Гастон погладил свою щёку и улыбнулся:
– К моему новому росту подошло бы более мужественное лицо, тебе не кажется?
Агата, глядя на него и хмуря лоб, наклонила голову сначала в одну сторону, потом в другую.
Гастон объяснил:
– У меня всё ещё детская физиономия. Я бы хотел иметь такие же острые скулы и квадратный подбородок, как у отца, и сильную челюсть и широкий лоб, как у Жоржа.

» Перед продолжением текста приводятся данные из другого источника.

AGORA2 Vibrio mimicus VM573: Aminobenzoate degradation
Organism: Vibrio mimicus VM573
4 reactions and 6 genes.

1. 4 Hydroxybenzaldehyde NADP oxidoreductase (4HBALDDH)
   4-Hydroxybenzaldehyde (iJN746) + H2O + NADP+ => 4-hydroxybenzoate + 2 H+ + NADPH  (cytosol)
   Genes: epd

2. 4 hydroxybenzoate carboxy lyase phenol forming (4HBZCL)
   4-hydroxybenzoate + H+ <=> CO2 + Phenol  (cytosol)
   Genes: asd or VMD_RS14195

3. Aryl dialkyl phosphate hydrolase (ADAPH)
   Aryl dialkyl phosphate + H2O <=> Dialkyl phosphate + H+ + Phenol  (cytosol)
   Genes: VMD_RS04875 or WP_001087856.1

4. ATP:anthranilate N-adenylyltransferase (AAT)
   anthranilate + ATP <=> N-Adenylylanthranilate + Diphosphate  (cytosol)
   Genes: VMD_RS12735

Genes: epd, asd, VMD_RS14195, VMD_RS12735, VMD_RS04875, WP_001087856.1
blankName (saracardoso/Metabolic_Models): Ubiquinone synthesis
Organism: Homo sapiens
10 reactions and 3 genes.

1. 3- (4-Hydroxyphenyl-)Lactate Formation
   4-hydroxyphenylpyruvate + H+ + NADH → NAD+ + 4-hydroxyphenyllactate  (mitochondria)
   Evidence: PMID 11583838, 12232327
   MetaNetX MNXR94842

2. 4-Hydroxycinnamate Formation
   4-hydroxyphenyllactate → H2O + 4-coumarate  (mitochondria)
   Evidence: PMID 11583838, 12232327
   MetaNetX MNXR104661

3. P-Coumaroyl Coenzyme A Formation, EC 6.2.1.12
   ATP + CoA + 4-coumarate → AMP + PPi + 4-coumaroyl-CoA  (mitochondria)
   Evidence: PMID 11583838, 12232327
   MetaNetX MNXR94998 Closed in the default model.

4. 4-Hydroxybenzoyl Coenzyme A Formation
   CoA + H2O + NAD+ + 4-coumaroyl-CoA → acetyl-CoA + H+ + NADH + 4-hydroxybenzoyl-CoA  (mitochondria)
   Evidence: PMID 11583838, 12232327
   MetaNetX MNXR95010 Closed in the default model.

5. 4-Hydroxybenzoate Formation
   H2O + 4-hydroxybenzoyl-CoA → 4-hydroxybenzoate + CoA + H+  (mitochondria)
   Evidence: PMID 11583838, 12232327
   Rhea 11949, 11948; MetaNetX MNXR95011 Closed in the default model.

6. Hydroxylation of 3-Decaprenyl-4-Hydroxybenzoate (NADH)
   3-decaprenyl-4-hydroxybenzoate + H+ + NADH + O2 → 3,4-dihydroxy-5-all-trans-decaprenylbenzoate + H2O + NAD+  (mitochondria)
   Evidence: PMID 11051212
   MetaNetX MNXR94864 Closed in the default model.

7. Ubiquinone Biosynthesis Monooxgenase Coq6
   2-methoxy-6-(all-trans-decaprenyl)phenol + O2 → H2O + 2-Decaprenyl-6-Methoxy-1,4-Benzoquinone  (mitochondria)
   Genes: COQ6
   Evidence: PMID 11051212, 1965190, 7380842
   MetaNetX MNXR96852

8. Ubiquinone Biosynthesis Methyltransferase Coq5
   SAM + 2-Decaprenyl-6-Methoxy-1,4-Benzoquinone → H+ + SAH + 2-Decaprenyl-6-Methoxy-3-Methyl-1,4-Benzoquinone  (mitochondria)
   Evidence: PMID 10777520, 1965190, 7380842
   MetaNetX MNXR96851

9. Ubiquinone Biosynthesis Coq7, EC 3.1.1.1
   H+ + NADPH + O2 + 2-Decaprenyl-6-Methoxy-3-Methyl-1,4-Benzoquinone → H2O + NADP+ + 2-Decaprenyl-5-Hydroxy-6-Methoxy-3-Methyl-1,4-Benzoquinone  (mitochondria)
   Genes: COQ7
   Evidence: PMID 11051212, 1965190, 7380842
   MetaNetX MNXR96853

10. Methyltransferase Coq3
   SAM + 2-Decaprenyl-5-Hydroxy-6-Methoxy-3-Methyl-1,4-Benzoquinone → H+ + SAH + ubiquinone  (mitochondria)
   Genes: COQ3
   Evidence: PMID 10777520, 11051212, 1965190, 7380842
   MetaNetX MNXR96850

Genes: COQ3, COQ6, COQ7
Plant polysaccharide degradation in Streptococcus oralis ATCC 35037
Subsystem of AGORA2 Streptococcus oralis ATCC 35037, a genome-scale metabolic model of Streptococcus oralis ATCC 35037, version 2.01. It holds 3 reactions and 7 genes.

reaction | equation | compartment | EC | gene rule | PMID
ABGAFT: UDP-apiose:apigenin 7-O-beta-D-glucoside 2-O-beta-D-apiofuranosyltransferase | Apigenin 7-O-beta-D-glucoside + UDP-apiose <-> Apigenin 7-O-[beta-D-apiosyl-(1->2)-beta-D-glucoside] + H+ + UDP | cytosol | - | HMPREF8579_RS11215 | -
DGNTH: Digalacturonate hydrolase | Digalacturonate + H2O <-> 2 D-Galacturonate | cytosol | - | HMPREF8579_RS08995 or EL140_RS08170 | -
SUCR: sucrose hydrolyzing enzyme | H2O + Sucrose -> D-Fructose + D-glucose | cytosol | 3.2.1.26 | (EL140_RS09180 or HMPREF8579_RS09990) or (EL140_RS08165 or EL140_RS09200) | -

Genes: HMPREF8579_RS11215, HMPREF8579_RS08995, EL140_RS08170, EL140_RS09180, HMPREF8579_RS09990, EL140_RS08165, EL140_RS09200
phosphatidylinositol 4-kinase (1-18:1, 2-16:1), cell envelope | ATP + 1-phosphatidyl-1D-myo-inositol (1-18:1, 2-16:1) → H+ + ADP + 1-phosphatidyl-1D-myo-inositol 4-phosphate (1-18:1, 2-16:1) | cell envelope | - | LSB6 | -
PI 4-P 5-kinase (1-18:1, 2-16:1), cell envelope | ATP + 1-phosphatidyl-1D-myo-inositol 4-phosphate (1-18:1, 2-16:1) → H+ + ADP + 1-phosphatidyl-1D-myo-inositol 4,5-bisphosphate (1-18:1, 2-16:1) | cell envelope | - | MSS4 | -
PI 4,5-P2 phosphatase (1-18:1, 2-16:1), cell envelope | 1-phosphatidyl-1D-myo-inositol 4,5-bisphosphate (1-18:1, 2-16:1) + H2O → 1-phosphatidyl-1D-myo-inositol 4-phosphate (1-18:1, 2-16:1) + phosphate | cell envelope | - | INP51 | -
PI 4-P phosphatase (1-18:1, 2-16:1), cell envelope | 1-phosphatidyl-1D-myo-inositol 4-phosphate (1-18:1, 2-16:1) + H2O → 1-phosphatidyl-1D-myo-inositol (1-18:1, 2-16:1) + phosphate | cell envelope | - | INP52 | -
phosphatidylinositol 4-kinase (1-18:1, 2-16:1), cell envelope | ATP + 1-phosphatidyl-1D-myo-inositol (1-18:1, 2-16:1) → H+ + ADP + 1-phosphatidyl-1D-myo-inositol 4-phosphate (1-18:1, 2-16:1) | cell envelope | - | STT4 | -
Glutamate metabolism in Bacillus toyonensis HuB4 10
Subsystem of AGORA2 Bacillus toyonensis HuB4 10, a genome-scale metabolic model of Bacillus toyonensis HuB4 10, version 2.01. It holds 11 reactions and 18 genes.

- 1-Pyrroline-5-carboxylate + 2 Water + Nicotinamide adenine dinucleotide -> L-glutamate + proton + Nicotinamide adenine dinucleotide - reduced in the cytosol. 1-pyrroline-5-carboxylate dehydrogenase (EC 1.5.1.12), encoded by Bacillus_toyonensis_HuB4_10__.RAST.CDS.5168. MetaNetX MNXR69619.
- ATP + L-glutamate + Ammonium -> ADP + L-glutamine + proton + hydrogenphosphate in the cytosol. Glutamine Synthetase (EC 6.3.1.2), encoded by 1053210.3.2910_18.peg. Rhea 16172; KEGG R00253; MetaNetX MNXR100024.
- L-glutamine + Water -> L-glutamate + Ammonium in the cytosol. glutaminase (EC 1.4.1.13, 1.4.7.1, 3.5.1.2, 3.5.1.38, 4.3.3.6, 6.3.4.2, 6.3.5.2, 6.3.5.4, 6.3.5.5), encoded by 1053210.3.4965.peg. Rhea 15892; KEGG R00256; MetaNetX MNXR100030.
- L-glutamate + Water + Nicotinamide adenine dinucleotide -> 2-Oxoglutarate + proton + Nicotinamide adenine dinucleotide - reduced + Ammonium in the cytosol. glutamate dehydrogenase (NAD) (EC 1.4.1.4), encoded by 1053210.3.603_6.peg or 1053210.3.746_6.peg. MetaNetX MNXR82979.
- 4-Aminobutanoate + 2-Oxoglutarate -> L-glutamate + Succinic semialdehyde in the cytosol. 4-aminobutyrate transaminase (EC 2.6.1.19), encoded by Bacillus_toyonensis_HuB4_10__.RAST.CDS.1678 or Bacillus_toyonensis_HuB4_10__.RAST.CDS.5153.
- L-glutamate + Water + Nicotinamide adenine dinucleotide phosphate <-> 2-Oxoglutarate + proton + Nicotinamide adenine dinucleotide phosphate - reduced + Ammonium in the cytosol. glutamate dehydrogenase (NADP) (EC 1.4.1.4), encoded by 1053210.3.603_2.peg or 1053210.3.746_2.peg. MetaNetX MNXR82980.
- 2-Oxoglutarate + D-alanine <-> D-Glutamate + Pyruvate in the cytosol. D-alanine transaminase (EC 2.6.1.21), encoded by Bacillus_toyonensis_HuB4_10__.RAST.CDS.4474 or Bacillus_toyonensis_HuB4_10__.RAST.CDS.1507. MetaNetX MNXR629.
- D-Glutamate <-> L-glutamate in the cytosol. glutamate racemase (EC 5.1.1.3), encoded by 1053210.3.124.peg or 1053210.3.3722.peg. MetaNetX MNXR31606.
- 2 L-glutamate + Nicotinamide adenine dinucleotide phosphate <-> 2-Oxoglutarate + L-glutamine + proton + Nicotinamide adenine dinucleotide phosphate - reduced in the cytosol. L-Glutamate:NADP+ oxidoreductase (transaminating) (EC 1.4.1.13), encoded by (Bacillus_toyonensis_HuB4_10__.RAST.CDS.2115 or Bacillus_toyonensis_HuB4_10__.RAST.CDS.490 or Bacillus_toyonensis_HuB4_10__.RAST.CDS.2926 or Bacillus_toyonensis_HuB4_10__.RAST.CDS.4996) and unknown gene. MetaNetX MNXR31609.
- 2-Oxoglutarate + L-glutamine + proton + Nicotinamide adenine dinucleotide - reduced -> 2 L-glutamate + Nicotinamide adenine dinucleotide in the cytosol. glutamate synthase (NADH2) (EC 1.4.1.13), encoded by 1053210.3.4934_1.peg. MetaNetX MNXR31608.
- L-Glutamate 5-semialdehyde + Water + Nicotinamide adenine dinucleotide -> L-glutamate + 2 proton + Nicotinamide adenine dinucleotide - reduced in the cytosol. 1-pyrroline-5-carboxylate dehydrogenase (EC 1.5.1.12), encoded by Bacillus_toyonensis_HuB4_10__.RAST.CDS.5168. MetaNetX MNXR32297.

Genes: Bacillus_toyonensis_HuB4_10__.RAST.CDS.1678, Bacillus_toyonensis_HuB4_10__.RAST.CDS.5153, Bacillus_toyonensis_HuB4_10__.RAST.CDS.4474, Bacillus_toyonensis_HuB4_10__.RAST.CDS.1507, 1053210.3.2910_18.peg, 1053210.3.603_6.peg, 1053210.3.746_6.peg, 1053210.3.603_2.peg, 1053210.3.746_2.peg, 1053210.3.4965.peg, Bacillus_toyonensis_HuB4_10__.RAST.CDS.2115, Bacillus_toyonensis_HuB4_10__.RAST.CDS.490, Bacillus_toyonensis_HuB4_10__.RAST.CDS.2926, Bacillus_toyonensis_HuB4_10__.RAST.CDS.4996, 1053210.3.124.peg, 1053210.3.3722.peg, 1053210.3.4934_1.peg, Bacillus_toyonensis_HuB4_10__.RAST.CDS.5168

Свет в её глазах потускнел, морская волна потемнела, и Агата ответила:
– Я могу это сделать. Но нам нужно подождать, чтобы не навлекать ещё больше подозрений, тебе не кажется? Кстати говоря. – Она пожала ему пальцы. – Перестань выставлять напоказ свои изменения. Гвен и так уже догадывается о моей причастности к ним. Никто не должен знать о моих способностях, Гастон. Я не шучу. Иначе я тут же исчезну, ты не успеешь и глазом моргнуть.
Гастон потянулся к ней через стол, не обращая внимания на землю, которая пачкала рукав нового камзола, и взял другую руку Агаты. Он не может потерять её. Дело в том, что он ужасно привязался к ней и хотел выразить свою благодарность. Пора было привести свой план в действие.
Он сжал руки Агаты, заглянул ей в глаза и поклялся:
– Обещаю защищать твою тайну даже ценой собственной жизни.